Generating 60% of our schools’ energy from on-site renewable sources may sound like a great idea, but the figures don’t add up. Bill Watts takes today’s maths class
The government’s proposal for new secondary schools to generate 60% of their energy from on-site renewable sources (10 August, page 13) is admirable, but hopelessly misplaced.
The viable sources of on-site renewable electricity and heat generation for a building in the UK are wind and photovoltaic (PV) and solar thermal panels. All three are problematic. The use of solar thermal panels is limited to meeting the hot water load, which accounts for only a small part of total energy demand. The efficacy of a small-scale wind turbine installation is at best unproven, and large wind turbines are difficult to accommodate on all but the most rural sites.
This leaves PV panels to produce electricity. It is true that covering the roof with such panels would provide enough energy to meet the load, but this comes at significant cost.
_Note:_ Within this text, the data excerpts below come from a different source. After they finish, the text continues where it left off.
Path2Models BMID000000142830: Glutathione metabolism
Organism: Rickettsia prowazekii str. Breinl
4 reactions and 3 genes.
The model assigns no subsystems; reactions are grouped by the KEGG pathway of their KEGG reaction. Arrows are two-way because the pipeline did not curate directions.

reaction | equation | compartment | EC | gene rule | PMID
MNXR31729_i: Isocitrate:NADP+ oxidoreductase (decarboxylating) | CO(2) + 2-oxoglutarate + NADPH ⇌ NADP(+) + isocitrate(3-) | intracellular | 1.1.1.42 | H375_3510 | -
MNXR51629_i: RX:glutathione R-transferase | hexyl group + R-S-Glutathione ⇌ glutathione + RX | intracellular | 2.5.1.18 | H375_1200 | -
MNXR718_i: L-cysteinylglycine dipeptidase | H2O + L-cysteinylglycine ⇌ glycine + L-cysteine zwitterion | intracellular | 3.4.11.1, 3.4.11.2, 3.4.11.23, 3.4.13.-, 3.4.13.18, 3.4.13.3 | H375_4870 | -
MNXR15854_i: R04951 | H2O + R-S-Cysteinylglycine ⇌ S-alkyl-L-cysteine + glycine | intracellular | 3.4.11.1, 3.4.11.2, 3.4.11.23, 3.4.13.- | H375_4870 | -

Genes: H375_3510, H375_1200, H375_4870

The capital cost of providing 1kWh of electricity per year from a PV panel on a roof is about £6, whereas an on-shore wind farm would produce it for 25p. (Off-shore wind currently costs in the region of 50p, owing to its early stage of development, and the need for grid reinforcement.)
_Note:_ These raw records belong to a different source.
The Consensus Genome-Scale Metabolic Model of Yeast (hongzhonglu/digital_cell_course): tRNA metabolism
Organism: Saccharomyces cerevisiae S288C
22 reactions and 23 genes.

reaction | equation | compartment | EC | gene rule | PMID
r_0157: alanyl-tRNA synthetase | ATP + L-alanine + tRNA(Ala) → Ala-tRNA(Ala) + AMP + diphosphate | cytoplasm | 6.1.1.7 | ALA1 [YOR335C] | 7761427
r_0209: arginyl-tRNA synthetase | ATP + L-arginine + tRNA(Arg) → AMP + Arg-tRNA(Arg) + diphosphate | cytoplasm | 6.1.1.19 | YDR341C | -
r_0212: Asparaginyl-tRNA synthetase | ATP + L-asparagine + tRNA(Asn) → AMP + Asn-tRNA(Asn) + diphosphate | cytoplasm | 6.1.1.22 | DED81 [YHR019C] | 9605503
r_0220: Aspartyl-tRNA synthetase | ATP + L-aspartate + tRNA(Asp) → AMP + Asp-tRNA(Asp) + diphosphate | cytoplasm | 6.1.1.12 | DPS1 [YLL018C] | 3902099
r_0313: cysteinyl-tRNA synthetase | ATP + L-cysteine + tRNA(Cys) → AMP + Cys-tRNA(Cys) + diphosphate | cytoplasm | 6.1.1.16 | CRS1 [YNL247W] | 9523015
r_0478: glutaminyl-tRNA synthetase | ATP + L-glutamine + tRNA(Gln) → AMP + diphosphate + Gln-tRNA(Gln) | cytoplasm | 6.1.1.18 | GLN4 [YOR168W] | 2991203
r_0479: glutamyl-tRNA synthetase | ATP + L-glutamate + tRNA(Glu) → AMP + diphosphate + Glu-tRNA(Glu) | cytoplasm | 6.1.1.17 | GUS1 [YGL245W] | -
r_0512: glycyl-tRNA synthetase | ATP + L-glycine + tRNA(Gly) → AMP + diphosphate + Gly-tRNA(Gly) | cytoplasm | 6.1.1.14 | GRS1 [YBR121C] or GRS2 [YPR081C] | 10874035
r_0539: histidyl-tRNA synthetase | ATP + L-histidine + tRNA(His) → AMP + diphosphate + His-tRNA(His) | cytoplasm | 6.1.1.21 | HTS1 [YPR033C] | 1459448
r_0540: histidyl-tRNA synthetase | ATP + L-histidine + tRNA(His) → AMP + diphosphate + His-tRNA(His) | mitochondrion | 6.1.1.21 | HTS1 [YPR033C] | 1459448
r_0665: isoleucyl-tRNA synthetase | ATP + L-isoleucine + tRNA(Ile) → AMP + diphosphate + Ile-tRNA(Ile) | cytoplasm | 6.1.1.5 | ILS1 [YBL076C] | 7619074
r_0701: leucyl-tRNA synthetase | ATP + L-leucine + tRNA(Leu) → AMP + diphosphate + Leu-tRNA(Leu) | cytoplasm | 6.1.1.4 | CDC60 [YPL160W] | 9742237
r_0711: lysyl-tRNA synthetase | ATP + L-lysine + tRNA(Lys) → AMP + diphosphate + Lys-tRNA(Lys) | cytoplasm | 6.1.1.6 | KRS1 [YDR037W] | 2903861
r_0729: methionyl-tRNA synthetase | ATP + L-methionine + tRNA(Met) → AMP + diphosphate + Met-tRNA(Met) | cytoplasm | 6.1.1.10 | MES1 [YGR264C] | 6304034
r_0852: phenylalanyl-tRNA synthetase | ATP + L-phenylalanine + tRNA(Phe) → AMP + diphosphate + Phe-tRNA(Phe) | cytoplasm | 6.1.1.20 | FRS2 [YFL022C] and FRS1 [YLR060W] | 3049607
r_0941: prolyl-tRNA synthetase | ATP + L-proline + tRNA(Pro) → AMP + diphosphate + Pro-tRNA(Pro) | cytoplasm | 6.1.1.15 | YHR020W | -
r_0995: seryl-tRNA synthetase | ATP + L-serine + tRNA(Ser) → AMP + diphosphate + Ser-tRNA(Ser) | cytoplasm | 6.1.1.11 | SES1 [YDR023W] or DIA4 [YHR011W] | 3031581
r_1042: threonyl-tRNA synthetase | ATP + L-threonine + tRNA(Thr) → AMP + diphosphate + Thr-tRNA(Thr) | cytoplasm | 6.1.1.3 | THS1 [YIL078W] | 2995918
r_1057: tryptophanyl-tRNA synthetase | ATP + L-tryptophan + tRNA(Trp) → AMP + diphosphate + Trp-tRNA(Trp) | cytoplasm | 6.1.1.2 | WRS1 [YOL097C] | 9046085
r_1066: tyrosyl-tRNA synthetase | ATP + L-tyrosine + tRNA(Tyr) → AMP + diphosphate + Tyr-tRNA(Tyr) | cytoplasm | 6.1.1.1 | TYS1 [YGR185C] | 8509419
r_1089: valyl-tRNA synthetase | ATP + L-valine + tRNA(Val) → AMP + diphosphate + Val-tRNA(Val) | cytoplasm | 6.1.1.9 | VAS1 [YGR094W] | 3294828
r_1090: valyl-tRNA synthetase | ATP + L-valine + tRNA(Val) → AMP + diphosphate + Val-tRNA(Val) | mitochondrion | 6.1.1.9 | VAS1 [YGR094W] | 3294828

The point is that the money invested in large-scale wind farms would get you 10 to 20 times as much power as the investment in PV panels on your building.
Unless it is grown on the school’s grounds, biomass is not an on-site renewable. It is grown off site and transported in a truck, train or boat and burned on the site. It is not a particularly convenient fuel. These days there is a surfeit of wood in forested areas of the UK, but then they used to say something similar about cod …
As long as we think that on-site renewables can solve our energy problems we will continue to tinker with the issue to little end
Surely then, the government’s money is best spent locally in focusing on reducing energy use and generating what we actually need in the most efficient manner – which is not necessarily on site. Putting money into on-site renewables shifts focus away from energy saving and fosters the misunderstanding that energy provision can be dealt with at a parochial level alone.
To illustrate the point, to meet the government’s 60% target in a 10,000m2 secondary school with a modest annual energy consumption of 100kWh/m2 using true on-site renewables would cost about £3.5m. By contrast, the cost of a portion of a remote, off-site wind farm to deliver 100% of the school’s energy would be £250,000-500,000, potentially leaving change from the government’s £500,000 per school to pay for energy-saving measures in the building itself.
The energy from the wind turbines would feed into, and travel over, the national grid. Some energy (5-10%) may be lost in transmission but with differences in initial capital cost of 1000-2000% I do not see that as an issue. And while a school could purchase a share of the wind farm, why should it? We live in a society and market economy where functions are divided up in an efficient and convenient manner. It is not the school’s job to own part of a wind farm.
As long as we think that on-site renewables can deal with our energy problems, we will continue to tinker with the issue to little end, and waste large sums of money in the process. We, as a society, should be clear in saying that we need renewables to work in the most cost-effective way. For large-scale projects that will make a difference this does require national planning and the design of a workable renewable energy infrastructure; the sort of thing governments do.